Home equity is the portion of your home you truly own — the difference between your home’s market value and what you still owe on your mortgage. For example, if your home is worth $400,000 and you owe $250,000, your equity is $150,000.
As home prices rise and you pay down your loan, your equity grows — and it can be a powerful tool to build wealth, not just sit as untapped value.
1. Upgrade Your Home
Many homeowners reinvest their equity into their properties by using it to finance renovations.
- Home makeovers can build wealth by improving the marketability and appeal of a property, attracting potential buyers and commanding a higher sale price.
- Strategic upgrades, such as kitchen remodeling or the addition of energy-efficient features, can significantly boost a home’s value.
- Some improvements can provide homeowners with tax deductions and credits.
Some projects pay you back more than others. HomeGuide offers the following cost and ROI averages by project.

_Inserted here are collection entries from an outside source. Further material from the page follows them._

7. anteisopentadecanoyl-1-acylglycerol-3-phosphate O-acyltransferase, EC 2.3.1.51
   1-anteisopentadecanoyl-sn-glycerol 3-phosphate (12-methyl-tetradecanoyl, anteiso-C15) + fa4coa,Anteiso-C15:0 CoA Anteisopentadecanoyl-CoA -> Coenzyme A + proton + 1,2-dianteisopentadecanoyl-sn-glycerol 3-phosphate (12-methyl-tetradecanoyl, anteiso-C15)  (cytosol)
   Genes: HMPREF1137_RS02850 or HMPREF1137_RS06180

8. anteisopentadecanoyl-phosphatidate cytidylyltransferase, EC 2.7.7.41
   CTP + proton + 1,2-dianteisopentadecanoyl-sn-glycerol 3-phosphate (12-methyl-tetradecanoyl, anteiso-C15) -> CDP-1,2-dianteisopentadecanoylglycerol (12-methyl-tetradecanoyl, anteiso-C15) + Diphosphate  (cytosol)
   Genes: HMPREF1137_RS02985

9. anteisopentadecanoyl-CDPdiacylglycerolsn-glycerol-3-phosphate 3-phosphatidyltransferase, EC 2.7.8.5
   CDP-1,2-dianteisopentadecanoylglycerol (12-methyl-tetradecanoyl, anteiso-C15) + Glycerol 3-phosphate -> CMP + proton + Phosphatidylglycerophosphate (12-methyl-tetradecanoyl, anteiso-C15)  (cytosol)
   Genes: HMPREF1137_RS01070 or HMPREF1137_RS07200

10. isotetradecanoyl-1-acylglycerol-3-phosphate O-acyltransferase, EC 2.3.1.51
   1-isotetradecanoyl-sn-glycerol 3-phosphate (12-methyl-tridecanoyl, iso-C14) + fa1coa,Iso-C14:0 CoA Isotetradecanoyl-CoA -> Coenzyme A + proton + 1,2-diisotetradecanoyl-sn-glycerol 3-phosphate (12-methyl-tridecanoyl, iso-C14)  (cytosol)
   Genes: HMPREF1137_RS02850 or HMPREF1137_RS06180

11. isotetradecanoyl-phosphatidate cytidylyltransferase, EC 2.7.7.41
   CTP + proton + 1,2-diisotetradecanoyl-sn-glycerol 3-phosphate (12-methyl-tridecanoyl, iso-C14) -> CDP-1,2-diisotetradecanoylglycerol (12-methyl-tridecanoyl, iso-C14) + Diphosphate  (cytosol)
   Genes: HMPREF1137_RS02985

12. isotetradecanoyl-CDPdiacylglycerolsn-glycerol-3-phosphate 3-phosphatidyltransferase, EC 2.7.8.5
   CDP-1,2-diisotetradecanoylglycerol (12-methyl-tridecanoyl, iso-C14) + Glycerol 3-phosphate -> CMP + proton + Phosphatidylglycerophosphate (12-methyltridecanoyl, iso-C14)  (cytosol)
   Genes: HMPREF1137_RS07200 or HMPREF1137_RS01070

13. isopentadecanoyl-1-acylglycerol-3-phosphate O-acyltransferase, EC 2.3.1.51
   1-isopentadecanoyl-sn-glycerol 3-phosphate (13-methyl-tetradecanoyl, iso-C15) + fa3coa,Iso-C15:0 CoA Isopentadecanoyl-CoA -> Coenzyme A + proton + 1,2-diisopentadecanoyl-sn-glycerol 3-phosphate (13-methyl-tetradecanoyl, iso-C15)  (cytosol)
   Genes: HMPREF1137_RS02850 or HMPREF1137_RS06180

14. isopentadecanoyl-phosphatidate cytidylyltransferase, EC 2.7.7.41
   CTP + proton + 1,2-diisopentadecanoyl-sn-glycerol 3-phosphate (13-methyl-tetradecanoyl, iso-C15) -> CDP-1,2-diisopentadecanoylglycerol (13-methyl-tetradecanoyl, iso-C15) + Diphosphate  (cytosol)
   Genes: HMPREF1137_RS02985

15. isopentadecanoyl-CDPdiacylglycerolsn-glycerol-3-phosphate 3-phosphatidyltransferase, EC 2.7.8.5
   CDP-1,2-diisopentadecanoylglycerol (13-methyl-tetradecanoyl, iso-C15) + Glycerol 3-phosphate -> CMP + proton + Phosphatidylglycerophosphate (13-methyltetradecanoyl, iso-C15)  (cytosol)
   Genes: HMPREF1137_RS01070 or HMPREF1137_RS07200

16. isohexadecanoyl-1-acylglycerol-3-phosphate O-acyltransferase, EC 2.3.1.51
   1-isohexadecanoyl-sn-glycerol 3-phosphate (14-methyl-pentadecanoyl, iso-C16) + fa6coa,Iso-C16:0 CoA Isohexadecanoyl-CoA -> Coenzyme A + proton + 1,2-diisohexadecanoyl-sn-glycerol 3-phosphate (14-methyl-pentadecanoyl, iso-C16)  (cytosol)
   Genes: HMPREF1137_RS02850 or HMPREF1137_RS06180

17. isohexadecanoyl-phosphatidate cytidylyltransferase, EC 2.7.7.41
   CTP + proton + 1,2-diisohexadecanoyl-sn-glycerol 3-phosphate (14-methyl-pentadecanoyl, iso-C16) -> CDP-1,2-diisohexadecanoylglycerol (14-methyl-pentadecanoyl, iso-C16) + Diphosphate  (cytosol)
   Genes: HMPREF1137_RS02985

18. isohexadecanoyl-CDPdiacylglycerolsn-glycerol-3-phosphate 3-phosphatidyltransferase, EC 2.7.8.5
   CDP-1,2-diisohexadecanoylglycerol (14-methyl-pentadecanoyl, iso-C16) + Glycerol 3-phosphate -> CMP + proton + Phosphatidylglycerophosphate (14-methylpentadecanoyl, iso-C16)  (cytosol)
   Genes: HMPREF1137_RS07200 or HMPREF1137_RS01070

19. 1-tetradecanoyl-sn-glycerol 3-phosphate O-acyltransferase (n-C12:0), EC 2.3.1.51
   1-acyl-sn-glycerol 3-phosphate(2-) + Dodecanoyl-ACP (n-C12:0ACP) -> acyl carrier protein + 1,2-didodecanoyl-sn-glycerol 3-phosphate  (cytosol)
   Genes: HMPREF1137_RS02850 or HMPREF1137_RS06180

20. 2-methylbutanoyl-CoA[acyl-carrier-protein] transferase, EC 2.3.1.180
   2-methylbutanoyl-CoA(4-) + acyl carrier protein <-> 2-methylbutanoyl-ACP,2-methylbutyryl-ACP + Coenzyme A  (cytosol)

21. 14-methyl-hexa-decanoyl-ACP[acyl-carrier-protein] transferase, EC 2.3.1.180
   14-methyl-hexa-decanoyl-ACP + Coenzyme A <-> acyl carrier protein + fa12coa,Anteiso-C17:0 CoA Anteisoheptadecanoyl-CoA  (cytosol)

22. 15-methyl-hexa-decanoyl-ACP[acyl-carrier-protein] transferase, EC 2.3.1.180
   15-methyl-hexa-decanoyl-ACP + Coenzyme A <-> acyl carrier protein + fa11coa, Iso-C17:0 CoA Isoheptadecanoyl-CoA  (cytosol)

23. 3-methylbutanoyl-CoA[acyl-carrier-protein] transferase, EC 2.3.1.180
   acyl carrier protein + Isovaleryl-CoA <-> 3-methylbutanoyl-ACP,isovaleryl-ACP + Coenzyme A  (cytosol)

24. stearyl-ACP[acyl-carrier-protein] transferase, EC 2.3.1.180
   Coenzyme A + Octadecanoyl-ACP (n-C18:0ACP) <-> acyl carrier protein + Stearoyl-CoA (n-C18:0CoA)  (cytosol)

25. stearoyl-1-acylglycerol-3-phosphate O-acyltransferase, EC 2.3.1.51
   1-octadecanoyl-sn-glycerol 3-phosphate + Stearoyl-CoA (n-C18:0CoA) -> Coenzyme A + 1,2-dioctadecanoyl-sn-glycerol 3-phosphate  (cytosol)
   Genes: HMPREF1137_RS02850 or HMPREF1137_RS06180

26. CDP-diacylglycerol synthetase (n-C18:0), EC 2.7.7.41
   CTP + proton + 1,2-dioctadecanoyl-sn-glycerol 3-phosphate -> CDP-1,2-dioctadecanoylglycerol + Diphosphate  (cytosol)
   Genes: HMPREF1137_RS02985

27. Phosphatidylglycerol synthase (n-C18:0), EC 2.7.8.5
   CDP-1,2-dioctadecanoylglycerol + Glycerol 3-phosphate -> CMP + proton + Phosphatidylglycerophosphate (dioctadecanoyl, n-C18:0)  (cytosol)
   Genes: HMPREF1137_RS07200 or HMPREF1137_RS01070

28. phosphatidylglycerol phosphate phosphatase (n-C18:0), EC 3.1.3.27
   Water + Phosphatidylglycerophosphate (dioctadecanoyl, n-C18:0) -> Phosphatidylglycerol (dioctadecanoyl, n-C18:0) + hydrogenphosphate  (cytosol)

29. stearoyl-cardiolipin synthase, EC 2.7.8.-
   2 Phosphatidylglycerol (dioctadecanoyl, n-C18:0) <-> cardiolipin (tetraoctadecanoyl, n-C18:0) + Glycerol  (cytosol)
   Genes: HMPREF1137_RS00170 or HMPREF1137_RS01915

30. myristoyl-cardiolipin synthase, EC 2.7.8.-
   2 Phosphatidylglycerol (ditetradecanoyl, n-C14:0) <-> cardiolipin (tetratetradecanoyl, n-C14:0) + Glycerol  (cytosol)
   Genes: HMPREF1137_RS00170 or HMPREF1137_RS01915

31. palmitoyl-cardiolipin synthase, EC 2.7.8.-
   2 Phosphatidylglycerol (dihexadecanoyl, n-C16:0) <-> cardiolipin (tetrahexadecanoyl, n-C16:0) + Glycerol  (cytosol)
   Genes: HMPREF1137_RS00170 or HMPREF1137_RS01915

32. anteisopentadecanoyl-cardiolipin synthase, EC 2.7.8.-
   2 Phosphatidylglycerol (12-methyl-tetradecanoyl, anteiso-C15) <-> cardiolipin (12-methyl-tetradecanoyl, anteiso-C15) + Glycerol  (cytosol)
   Genes: HMPREF1137_RS00170 or HMPREF1137_RS01915

33. anteisoheptadecanoyl-cardiolipin synthase, EC 2.7.8.-
   2 Phosphatidylglycerol (14-methyl-hexadecanoyl, anteiso-C17) <-> cardiolipin (14-methyl-hexadecanoyl, anteiso-C17) + Glycerol  (cytosol)
   Genes: HMPREF1137_RS00170 or HMPREF1137_RS01915

34. isotetradecanoyl-cardiolipin synthase, EC 2.7.8.-
   2 Phosphatidylglycerol (12-methyltridecanoyl, iso-C14) <-> cardiolipin (12-methyl-tridecanoyl, iso-C14) + Glycerol  (cytosol)
   Genes: HMPREF1137_RS00170 or HMPREF1137_RS01915

35. isopentadecanoyl-cardiolipin synthase, EC 2.7.8.-
   2 Phosphatidylglycerol (13-methyltetradecanoyl, iso-C15) <-> cardiolipin (13-methyl-tetradecanoyl, iso-C15) + Glycerol  (cytosol)
   Genes: HMPREF1137_RS00170 or HMPREF1137_RS01915

36. isohexadecanoyl-cardiolipin synthase, EC 2.7.8.-
   2 Phosphatidylglycerol (14-methylpentadecanoyl, iso-C16) <-> cardiolipin (14-methyl-pentadecanoyl, iso-C16) + Glycerol  (cytosol)
   Genes: HMPREF1137_RS00170 or HMPREF1137_RS01915

37. isoheptadecanoyl-cardiolipin synthase, EC 2.7.8.-
   2 Phosphatidylglycerol (15-methyl-hexadecanoyl, iso-C17) <-> cardiolipin (15-methyl-hexadecanoyl, iso-C17) + Glycerol  (cytosol)
   Genes: HMPREF1137_RS00170 or HMPREF1137_RS01915

38. Glycerol Kinase, EC 2.7.1.30
   ATP + Glycerol -> ADP + Glycerol 3-phosphate + proton  (cytosol)
   Genes: HMPREF1137_RS05305

39. glycerol-3-phosphate acyltransferase (C18:0), EC 2.3.1.15
   Glycerol 3-phosphate + Octadecanoyl-ACP (n-C18:0ACP) -> 1-octadecanoyl-sn-glycerol 3-phosphate + acyl carrier protein  (cytosol)

40. 1-octadecanoyl-sn-glycerol 3-phosphate O-acyltransferase (n-C18:0), EC 2.3.1.51
   1-octadecanoyl-sn-glycerol 3-phosphate + Octadecanoyl-ACP (n-C18:0ACP) -> acyl carrier protein + 1,2-dioctadecanoyl-sn-glycerol 3-phosphate  (cytosol)
   Genes: HMPREF1137_RS02850 or HMPREF1137_RS06180

41. Lysophospholipase L1 (2-acylglycerophosphotidate, n-C18:0), EC 3.1.1.5
   1-octadecanoyl-sn-glycerol 3-phosphate + Water -> Glycerol 3-phosphate + proton + octadecanoate (n-C18:0)  (cytosol)
   Genes: HMPREF1137_RS05270 or HMPREF1137_RS00480

42. anteisoheptadecanoyl-glycerol-3-phosphate O-acyltransferase, EC 2.3.1.15
   fa12coa,Anteiso-C17:0 CoA Anteisoheptadecanoyl-CoA + Glycerol 3-phosphate -> 1-anteisoheptadecanoyl-sn-glycerol 3-phosphate (14-methyl-hexadecanoyl, anteiso-C17) + Coenzyme A  (cytosol)

43. anteisoheptadecanoyl-1-acylglycerol-3-phosphate O-acyltransferase, EC 2.3.1.51
   1-anteisoheptadecanoyl-sn-glycerol 3-phosphate (14-methyl-hexadecanoyl, anteiso-C17) + fa12coa,Anteiso-C17:0 CoA Anteisoheptadecanoyl-CoA -> Coenzyme A + 1,2-dianteisoheptadecanoyl-sn-glycerol 3-phosphate (14-methyl-hexadecanoyl, anteiso-C17)  (cytosol)
   Genes: HMPREF1137_RS02850 or HMPREF1137_RS06180

44. anteisoheptadecanoyl-phosphatidate cytidylyltransferase, EC 2.7.7.41
   CTP + proton + 1,2-dianteisoheptadecanoyl-sn-glycerol 3-phosphate (14-methyl-hexadecanoyl, anteiso-C17) -> CDP-1,2-dianteisoheptadecanoylglycerol (14-methyl-hexadecanoyl, anteiso-C17) + Diphosphate  (cytosol)
   Genes: HMPREF1137_RS02985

Project | Average Cost | Average ROI |
---|---|---|
Garage door replacement | $550-$1,800 | 98%-99% |
Siding replacement | $2,800 – $15,800 | 77%-97% |
Roof replacement | $5,700 to $16,000 | 70%-90% |
Kitchen remodel | $150-$250 per square foot | 54%-80% |
Bathroom remodel | $150-$250 per square foot | 57%-64% |
2. Add a Rental Unit
Transforming a part of your home into a rental space, like a basement suite or a garage apartment, can provide an additional source of income. This type of home improvement project capitalizes on your property’s existing space and can significantly boost your home’s market value. Potential buyers will usually place a premium on homes with solid prospects for extra income.
As with remodels, a home equity line of credit (HELOC) may be a better option than a home equity loan for an ongoing project with undefined costs and timelines, such as adding a rental unit. However, it’s essential to understand the differences between these common ways to tap into equity.
Home Equity Loan | HELOC |
---|---|
– Lump sum loan paid to the borrower upfront. – Interest charged on the entire loan amount. – Fixed monthly payments over a set term. – Secured by your home as collateral. |
– An open line of credit that you can tap as needed up to a certain amount. – Pay interest only on the amount you use. – Flexible repayment schedule. – Secured by your home as collateral. |
3. Buy an Investment Property
Some borrowers use home equity to purchase investment properties to generate rental income and realize long-term property appreciation.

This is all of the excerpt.